• YOUR TASK
Print the data below exactly, but only the lines from the one containing "- a ganglioside GT1c" down to the one containing "- N-acetylneuraminate: CHEBI:35418;", inclusive.

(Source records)
lenabasum
Type: synthetic organic

Targets:
1. CB1 receptor [CNR1] (agonist, non-selective; pKi 7.5; human; PMID 23865723, 9379442)
2. CB2 receptor [CNR2] (agonist, non-selective; pKi 6.8; human; PMID 23865723, 9379442)
EC 1.3.8.4, isovaleryl-CoA dehydrogenase (SABIO-RK enzyme)
Other names: 3-methylbutanoyl-CoA:acceptor oxidoreductase; isovaleryl-coenzyme A dehydrogenase; isovaleroyl-coenzyme A dehydrogenase; 3-methylbutanoyl-CoA:(acceptor) oxidoreductase
Class: Oxidoreductases > Acting on the CH-CH group of donors > With a flavin as acceptor

Reactions measured:
- FAD + Propanoyl-CoA <-> Acryloyl-CoA + FADH2
- FAD + Butanoyl-CoA <-> Crotonoyl-CoA + FADH2
- FAD + 2-Methylbutanoyl-CoA <-> FADH2 + 2-Methylbut-2-enoyl-CoA
- FAD + Hexanoyl-CoA <-> FADH2 + trans-Hex-2-enoyl-CoA
- FAD + Pentanoyl-CoA <-> FADH2 + trans-Pent-2-enoyl-CoA
- FAD + 3-Methylbutanoyl-CoA <-> FADH2 + 3-Methylcrotonyl-CoA
- 3-Methylbutanoyl-CoA + Acceptor <-> 3-Methylcrotonyl-CoA + Reduced acceptor
- 3-Methylbutanoyl-CoA + Electron-transferring flavoprotein <-> CO2 + 3-Methylcrotonyl-CoA + Reduced electron-transferring flavoprotein
- 2-Methylpropanoyl-CoA + Electron-transferring flavoprotein <-> 2-Methylprop-2-enoyl-CoA + Reduced electron-transferring flavoprotein
MNXR161671: Phospholipid: diacylglycerol acyltransferase (14:0/20:5(5Z,8Z,11Z,14Z,17Z)/16:1(9Z))

Reaction: 1,2-Diacyl-sn-glycerol(14:0/20:5(5Z,8Z,11Z,14Z,17Z)) + Phosphatidylethanolamine(18:1(9Z)/16:1(9Z)) = Triacylglycerol (14:0/20:5(5Z,8Z,11Z,14Z,17Z)/16:1(9Z)) + 1-Oleoylglycerophosphoethanolamine (Delta 9)
Not balanced or not checked.

The same reaction in each source database:
- BiGG PLDAGAT_MYRS_EPA_HDE_PE_13_c (Phospholipid: diacylglycerol acyltransferase (14:0/20:5(5Z,8Z,11Z,14Z,17Z)/16:1(9Z))): 1-Acyl-sn-glycero-3-phosphoethanolamine (n-C18:1) + Triacylglycerol (14:0/20:5(5Z,8Z,11Z,14Z,17Z)/16:1(9Z)) = 1,2-Diacyl-sn-glycerol(14:0/20:5(5Z,8Z,11Z,14Z,17Z)) + Phosphatidylethanolamine(18:1(9Z)/16:1(9Z))
Effects on cell and tissue processes:
- o,p'-DDT results in increased adipose tissue development, in Liver (PMID 31746186)
- Fulvestrant inhibits the reaction [o,p'-DDT results in increased cell chemotaxis], in MCF-7 Cells (PMID 26225806)
- o,p'-DDT results in increased cell chemotaxis, in MCF-7 Cells (PMID 26225806)
- o,p'-DDT results in decreased cell migration, in Breast, Cell Line, Tumor (PMID 23913582)
- o,p'-DDT results in increased cell migration, in MCF-7 Cells (PMID 23913582)
- ICI 164384 inhibits the reaction [o,p'-DDT results in increased cell population proliferation], in MCF-7 Cells (PMID 8968093)
- o,p'-DDT affects cell population proliferation, in HEK293 Cells (PMID 17599374)
- o,p'-DDT results in decreased cell population proliferation, in MCF-7 Cells (PMID 23913582)
- o,p'-DDT results in increased cell population proliferation, in MCF-7 Cells (PMID 8968093)
- o,p'-DDT results in increased cell population proliferation, in Mammary Glands, Human, Cell Line, Tumor (PMID 8968093)
- [Quercetin results in decreased cellular response to toxic substance] which results in decreased susceptibility to o,p'-DDT, in Liver, Hepatocytes, Cell Line (PMID 35122929)
- o,p'-DDT results in decreased cognition, in Brain (PMID 16818570)
- o,p'-DDT results in decreased developmental growth, in Fetus (PMID 25095280)
- o,p'-DDT results in increased DNA modification, in Liver, Hepatocytes, Cell Line (PMID 35122929)
- Quercetin inhibits the reaction [o,p'-DDT results in increased DNA modification], in Liver, Hepatocytes, Cell Line (PMID 35122929)
- o,p'-DDT results in increased glutathione metabolic process, in Liver, Hepatocytes, Cell Line (PMID 35122929)
- [o,p'-DDT results in increased glutathione metabolic process] which results in increased oxidation of Glutathione, in Liver, Hepatocytes, Cell Line (PMID 35122929)
- Quercetin inhibits the reaction [o,p'-DDT results in increased glutathione metabolic process], in Liver, Hepatocytes, Cell Line (PMID 35122929)
- Quercetin inhibits the reaction [[o,p'-DDT results in increased glutathione metabolic process] which results in increased oxidation of Glutathione], in Liver, Hepatocytes, Cell Line (PMID 35122929)
- [o,p'-DDT results in increased negative regulation of transferase activity] which results in decreased glutathione transferase activity, in Liver, Hepatocytes, Cell Line (PMID 35122929)
- Quercetin inhibits the reaction [[o,p'-DDT results in increased negative regulation of transferase activity] which results in decreased glutathione transferase activity], in Liver, Hepatocytes, Cell Line (PMID 35122929)
- o,p'-DDT results in decreased head development, in Head (PMID 25095280)
- o,p'-DDT results in decreased homotypic cell-cell adhesion, in MCF-7 Cells (PMID 26225806)
- o,p'-DDT affects insulin metabolic process, in Plasma (PMID 31746186)
- o,p'-DDT inhibits the reaction [Aldosterone results in increased mineralocorticoid receptor signaling pathway], in Muscle, Smooth, Vascular, Cells, Cultured (PMID 29149346)
- o,p'-DDT inhibits the reaction [Aldosterone results in increased negative regulation of cell population proliferation], in Liver, Cell Line, Tumor (PMID 29149346)
- o,p'-DDT results in increased negative regulation of cellular metabolic process, in Liver, Hepatocytes, Cell Line (PMID 35122929)
- Quercetin inhibits the reaction [o,p'-DDT results in increased negative regulation of cellular metabolic process], in Liver, Hepatocytes, Cell Line (PMID 35122929)
- o,p'-DDT results in increased negative regulation of DNA-binding transcription factor activity, in Osteoblasts, Cell Line, Tumor (PMID 26022396)
- [o,p'-DDT results in increased negative regulation of DNA-binding transcription factor activity] which results in decreased susceptibility to Dihydrotestosterone, in Osteoblasts, Cell Line, Tumor (PMID 26022396)
- o,p'-DDT results in increased negative regulation of glutathione peroxidase activity, in Liver, Hepatocytes, Cell Line (PMID 35122929)
- Quercetin inhibits the reaction [o,p'-DDT results in increased negative regulation of glutathione peroxidase activity], in Liver, Hepatocytes, Cell Line (PMID 35122929)
- o,p'-DDT results in increased negative regulation of mitochondrial membrane potential, in Liver, Hepatocytes, Cell Line (PMID 35122929)
- Quercetin inhibits the reaction [o,p'-DDT results in increased negative regulation of mitochondrial membrane potential], in Liver, Hepatocytes, Cell Line (PMID 35122929)
- 2-tert-butylhydroquinone inhibits the reaction [o,p'-DDT results in increased negative regulation of protein localization to nucleus], in Liver, Hepatocytes, Cell Line (PMID 35122929)
- 2-tert-butylhydroquinone inhibits the reaction [[o,p'-DDT results in increased negative regulation of protein localization to nucleus] which affects the localization of NFE2L2 protein], in Liver, Hepatocytes, Cell Line (PMID 35122929)
- o,p'-DDT results in increased negative regulation of protein localization to nucleus, in Liver, Hepatocytes, Cell Line (PMID 35122929)
- [o,p'-DDT results in increased negative regulation of protein localization to nucleus] which affects the localization of NFE2L2 protein, in Liver, Hepatocytes, Cell Line (PMID 35122929)
- Quercetin inhibits the reaction [o,p'-DDT results in increased negative regulation of protein localization to nucleus], in Liver, Hepatocytes, Cell Line (PMID 35122929)
- Quercetin inhibits the reaction [[o,p'-DDT results in increased negative regulation of protein localization to nucleus] which affects the localization of NFE2L2 protein], in Liver, Hepatocytes, Cell Line (PMID 35122929)
- o,p'-DDT results in increased negative regulation of superoxide dismutase activity, in Liver, Hepatocytes, Cell Line (PMID 35122929)
- Quercetin inhibits the reaction [o,p'-DDT results in increased negative regulation of superoxide dismutase activity], in Liver, Hepatocytes, Cell Line (PMID 35122929)
- [[Insecticides results in increased abundance of o,p'-DDT] which results in increased negative regulation of thyroid hormone generation] which results in decreased abundance of Thyroxine, in Blood (PMID 31284115)
- o,p'-DDT results in increased negative regulation of transferase activity, in Liver, Hepatocytes, Cell Line (PMID 35122929)
- Quercetin inhibits the reaction [o,p'-DDT results in increased negative regulation of transferase activity], in Liver, Hepatocytes, Cell Line (PMID 35122929)
- o,p'-DDT results in increased positive regulation of apoptotic process, in Liver, Hepatocytes, Cell Line (PMID 35122929)
- Quercetin inhibits the reaction [o,p'-DDT results in increased positive regulation of apoptotic process], in Liver, Hepatocytes, Cell Line (PMID 35122929)
- o,p'-DDT inhibits the reaction [Estradiol results in increased positive regulation of cell population proliferation], in MCF-7 Cells (PMID 28531659)
- o,p'-DDT results in increased positive regulation of cell population proliferation, in MCF-7 Cells (PMID 28531659)
- o,p'-DDT results in increased positive regulation of cytolysis, in Liver, Hepatocytes, Cell Line (PMID 35122929)
- Quercetin inhibits the reaction [o,p'-DDT results in increased positive regulation of cytolysis], in Liver, Hepatocytes, Cell Line (PMID 35122929)
- o,p'-DDT results in increased positive regulation of DNA-binding transcription factor activity, in Osteoblasts, Cell Line, Tumor (PMID 26022396)
- o,p'-DDT results in increased positive regulation of intracellular estrogen receptor signaling pathway, in Osteoblasts, Cell Line, Tumor (PMID 26022396)
- 2-tert-butylhydroquinone inhibits the reaction [o,p'-DDT results in increased positive regulation of reactive oxygen species biosynthetic process], in Liver, Hepatocytes, Cell Line (PMID 35122929)
- o,p'-DDT results in increased positive regulation of reactive oxygen species biosynthetic process, in Liver, Hepatocytes, Cell Line (PMID 35122929)
- Quercetin inhibits the reaction [o,p'-DDT results in increased positive regulation of reactive oxygen species biosynthetic process], in Liver, Hepatocytes, Cell Line (PMID 35122929)
- o,p'-DDT results in decreased progesterone receptor signaling pathway, in Osteoblasts, Cell Line, Tumor (PMID 26022396)
- [o,p'-DDT results in decreased progesterone receptor signaling pathway] which results in decreased susceptibility to 16 alpha-ethyl-21-hydroxy-19-nor-4-pregnene-3,20-dione, in Osteoblasts, Cell Line, Tumor (PMID 26022396)
- o,p'-DDT affects protein import into nucleus, in A549 Cells (PMID 34167450)
- [o,p'-DDT affects protein import into nucleus] which results in increased import of FOS protein, in A549 Cells (PMID 34167450)
- [o,p'-DDT affects protein import into nucleus] which results in increased import of JUN protein, in A549 Cells (PMID 34167450)
- [o,p'-DDT affects protein import into nucleus] which results in increased import of RELA protein, in A549 Cells (PMID 34167450)
Organism: Homo sapiens

Regulation collected from pathway and interaction resources:
AR (Androgen receptor) regulates transcription of [this gene product] [HTRIdb; PMID 20610535]

Intercellular roles and location: intracellular, receptor, secreted, secreted enzyme, secreted peptidase

Target: CPA5
Identifier: Q8WXQ8
Protein name: Carboxypeptidase A5
# Transferred to 1.5.1.29
EC 1.6.8.1
Class: Oxidoreductases > Acting on NADH or NADPH > With a flavin as acceptor (deleted sub-subclass)

## Comment
Transferred entry: NAD(P)H dehydrogenase (FMN). Now EC 1.5.1.29, FMN reductase

## History
EC 1.6.8.1 created 1981, deleted 2002
Complex: FTS-Hook-FHIP cargo adaptor complex, FHIP2B-HOOK1/2/3 variant
Organism: Homo sapiens
Complex Portal accession: CPX-2359
Also called: FHF complex; Fused toes homolog-Hook-FHIP complex

Adaptor complex required for dynein-dynactin-dependent retrograde intracellular transport, the formation of distinct cargo adaptor complex variants enable dynein to be linked to different cellular cargoes.

Gene Ontology: microtubule binding (GO:0008017); FHF complex (GO:0070695); dynein complex binding (GO:0070840); protein transport along microtubule (GO:0098840)

Components:
HOOK3 (Protein Hook homolog 3, UniProt Q86VS8)
FHIP1B (FHF complex subunit HOOK-interacting protein 1B, UniProt Q8N612)
HOOK2 (Protein Hook homolog 2, UniProt Q96ED9)
AKTIP (AKT-interacting protein, UniProt Q9H8T0)
HOOK1 (Protein Hook homolog 1, UniProt Q9UJC3)

Evidence: biological system reconstruction evidence based on inference from background scientific knowledge used in manual assertion (ECO:0005547)
References: PMID 34882091, PMID 32073997
RHEA:48532: a ganglioside GQ1c (d18:1(4E)) + H2O = a ganglioside GT1c (d18:1(4E)) + N-acetylneuraminate

Left side:
- a ganglioside GQ1c (d18:1(4E)) [α-Neu5Ac-(2→3)-β-Gal-(1→3)-β-GalNAc-(1→4)-[α-Neu5Ac-(2→8)-α-Neu5Ac-(2→8)-α-Neu5Ac-(2→3)]-β-Gal-(1→4)-β-Glc-(1↔1')-Cer(4−)]: CHEBI:87791; formula C89H143N6O55R, charge -4; SMILES *C(=O)N[C@@H](CO[C@@H]1O[C@H](CO)[C@@H](O[C@@H]2O[C@H](CO)[C@H](O[C@@H]3O[C@H](CO)[C@H](O)[C@H](O[C@@H]4O[C@H](CO)[C@H](O)[C@H](O[C@]5(C(=O)[O-])C[C@H](O)[C@@H](NC(C)=O)[C@H]([C@H](O)[C@H](O)CO)O5)[C@H]4O)[C@H]3NC(C)=O)[C@H](O[C@]3(C(=O)[O-])C[C@H](O)[C@@H](NC(C)=O)[C@H]([C@H](O)[C@@H](CO)O[C@]4(C(=O)[O-])C[C@H](O)[C@@H](NC(C)=O)[C@H]([C@H](O)[C@@H](CO)O[C@]5(C(=O)[O-])C[C@H](O)[C@@H](NC(C)=O)[C@H]([C@H](O)[C@H](O)CO)O5)O4)O3)[C@H]2O)[C@H](O)[C@H]1O)[C@H](O)/C=C/CCCCCCCCCCCCC
- H2O [water]: CHEBI:15377; formula H2O, charge 0; SMILES O
Right side:
- a ganglioside GT1c (d18:1(4E)) [β-Gal-(1→3)-β-GalNAc-(1→4)-[α-Neu5Ac-(2→8)-α-Neu5Ac-(2→8)-α-Neu5Ac-(2→3)]-β-Gal-(1→4)-β-Glc-(1↔1')-Cer(3−)]: CHEBI:87789; formula C78H127N5O47R, charge -3; SMILES *C(=O)N[C@@H](CO[C@@H]1O[C@H](CO)[C@@H](O[C@@H]2O[C@H](CO)[C@H](O[C@@H]3O[C@H](CO)[C@H](O)[C@H](O[C@@H]4O[C@H](CO)[C@H](O)[C@H](O)[C@H]4O)[C@H]3NC(C)=O)[C@H](O[C@]3(C(=O)[O-])C[C@H](O)[C@@H](NC(C)=O)[C@H]([C@H](O)[C@@H](CO)O[C@]4(C(=O)[O-])C[C@H](O)[C@@H](NC(C)=O)[C@H]([C@H](O)[C@@H](CO)O[C@]5(C(=O)[O-])C[C@H](O)[C@@H](NC(C)=O)[C@H]([C@H](O)[C@H](O)CO)O5)O4)O3)[C@H]2O)[C@H](O)[C@H]1O)[C@H](O)/C=C/CCCCCCCCCCCCC
- N-acetylneuraminate: CHEBI:35418; formula C11H18NO9, charge -1; SMILES CC(=O)N[C@H]1[C@H]([C@H](O)[C@H](O)CO)OC(O)(C(=O)[O-])C[C@@H]1O
Reaction SMILES (left to right): *C(=O)N[C@@H](CO[C@@H]1O[C@H](CO)[C@@H](O[C@@H]2O[C@H](CO)[C@H](O[C@@H]3O[C@H](CO)[C@H](O)[C@H](O[C@@H]4O[C@H](CO)[C@H](O)[C@H](O[C@]5(C(=O)[O-])C[C@H](O)[C@@H](NC(C)=O)[C@]([H])([C@H](O)[C@H](O)CO)O5)[C@H]4O)[C@H]3NC(C)=O)[C@H](O[C@]3(C(=O)[O-])C[C@H](O)[C@@H](NC(C)=O)[C@]([H])([C@H](O)[C@@H](CO)O[C@]4(C(=O)[O-])C[C@H](O)[C@@H](NC(C)=O)[C@]([H])([C@H](O)[C@@H](CO)O[C@]5(C(=O)[O-])C[C@H](O)[C@@H](NC(C)=O)[C@]([H])([C@H](O)[C@H](O)CO)O5)O4)O3)[C@H]2O)[C@H](O)[C@H]1O)[C@H](O)/C=C/CCCCCCCCCCCCC.[H]O[H]>>*C(=O)N[C@@H](CO[C@@H]1O[C@H](CO)[C@@H](O[C@@H]2O[C@H](CO)[C@H](O[C@@H]3O[C@H](CO)[C@H](O)[C@H](O[C@@H]4O[C@H](CO)[C@H](O)[C@H](O)[C@H]4O)[C@H]3NC(C)=O)[C@H](O[C@]3(C(=O)[O-])C[C@H](O)[C@@H](NC(C)=O)[C@]([H])([C@H](O)[C@@H](CO)O[C@]4(C(=O)[O-])C[C@H](O)[C@@H](NC(C)=O)[C@]([H])([C@H](O)[C@@H](CO)O[C@]5(C(=O)[O-])C[C@H](O)[C@@H](NC(C)=O)[C@]([H])([C@H](O)[C@H](O)CO)O5)O4)O3)[C@H]2O)[C@H](O)[C@H]1O)[C@H](O)/C=C/CCCCCCCCCCCCC.[H][C@@]1([C@H](O)[C@H](O)CO)OC(O)(C(=O)[O-])C[C@H](O)[C@H]1NC(C)=O
Status: approved, chemically balanced.
Specific form of: a ganglioside GQ1c + H2O = a ganglioside GT1c + N-acetylneuraminate (RHEA:77439)

Literature: PMID:11432974
# voltage-dependent anion channel protein 1
KEGG ortholog K05862
Symbol: VDAC1

## Pathways
  Calcium signaling pathway (map04020)
  cGMP-PKG signaling pathway (map04022)
  Necroptosis (map04217)
  Cellular senescence (map04218)
  Neutrophil extracellular trap formation (map04613)
  NOD-like receptor signaling pathway (map04621)
  Cholesterol metabolism (map04979)
  Alzheimer disease (map05010)
  Parkinson disease (map05012)
  Amyotrophic lateral sclerosis (map05014)
  Huntington disease (map05016)
  Spinocerebellar ataxia (map05017)
  Prion disease (map05020)
  Pathways of neurodegeneration - multiple diseases (map05022)
  Shigellosis (map05131)
  Influenza A (map05164)
  Human T-cell leukemia virus 1 infection (map05166)
  Chemical carcinogenesis - reactive oxygen species (map05208)
  Diabetic cardiomyopathy (map05415)

## Functional classification
  KEGG Orthology (KO) > Brite Hierarchies > Protein families: genetic information processing > Mitochondrial biogenesis
  KEGG Orthology (KO) > Brite Hierarchies > Protein families: signaling and cellular processes > Ion channels
  Mitochondrial biogenesis > Mitochondrial protein import machinery > Outer membrane > Porin
  Ion channels > Chloride channels > Maxi chloride channel (VDAC)

## Genes in model organisms
  Homo sapiens (human): VDAC1
  Mus musculus (house mouse): Vdac1
  Rattus norvegicus (rat): Vdac1
  Danio rerio (zebrafish): vdac1

## Cross-references
  GO: 0008308
  TC: 1.B.8.1

## References
  Blachly-Dyson E et al. Cloning and functional expression in yeast of two human isoforms of the outer mitochondrial membrane channel, the voltage-dependent anion channel. J Biol Chem 268:1835-41 (1993) PMID:8420959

• ANSWER SPACE
- a ganglioside GT1c (d18:1(4E)) [β-Gal-(1→3)-β-GalNAc-(1→4)-[α-Neu5Ac-(2→8)-α-Neu5Ac-(2→8)-α-Neu5Ac-(2→3)]-β-Gal-(1→4)-β-Glc-(1↔1')-Cer(3−)]: CHEBI:87789; formula C78H127N5O47R, charge -3; SMILES *C(=O)N[C@@H](CO[C@@H]1O[C@H](CO)[C@@H](O[C@@H]2O[C@H](CO)[C@H](O[C@@H]3O[C@H](CO)[C@H](O)[C@H](O[C@@H]4O[C@H](CO)[C@H](O)[C@H](O)[C@H]4O)[C@H]3NC(C)=O)[C@H](O[C@]3(C(=O)[O-])C[C@H](O)[C@@H](NC(C)=O)[C@H]([C@H](O)[C@@H](CO)O[C@]4(C(=O)[O-])C[C@H](O)[C@@H](NC(C)=O)[C@H]([C@H](O)[C@@H](CO)O[C@]5(C(=O)[O-])C[C@H](O)[C@@H](NC(C)=O)[C@H]([C@H](O)[C@H](O)CO)O5)O4)O3)[C@H]2O)[C@H](O)[C@H]1O)[C@H](O)/C=C/CCCCCCCCCCCCC
- N-acetylneuraminate: CHEBI:35418; formula C11H18NO9, charge -1; SMILES CC(=O)N[C@H]1[C@H]([C@H](O)[C@H](O)CO)OC(O)(C(=O)[O-])C[C@@H]1O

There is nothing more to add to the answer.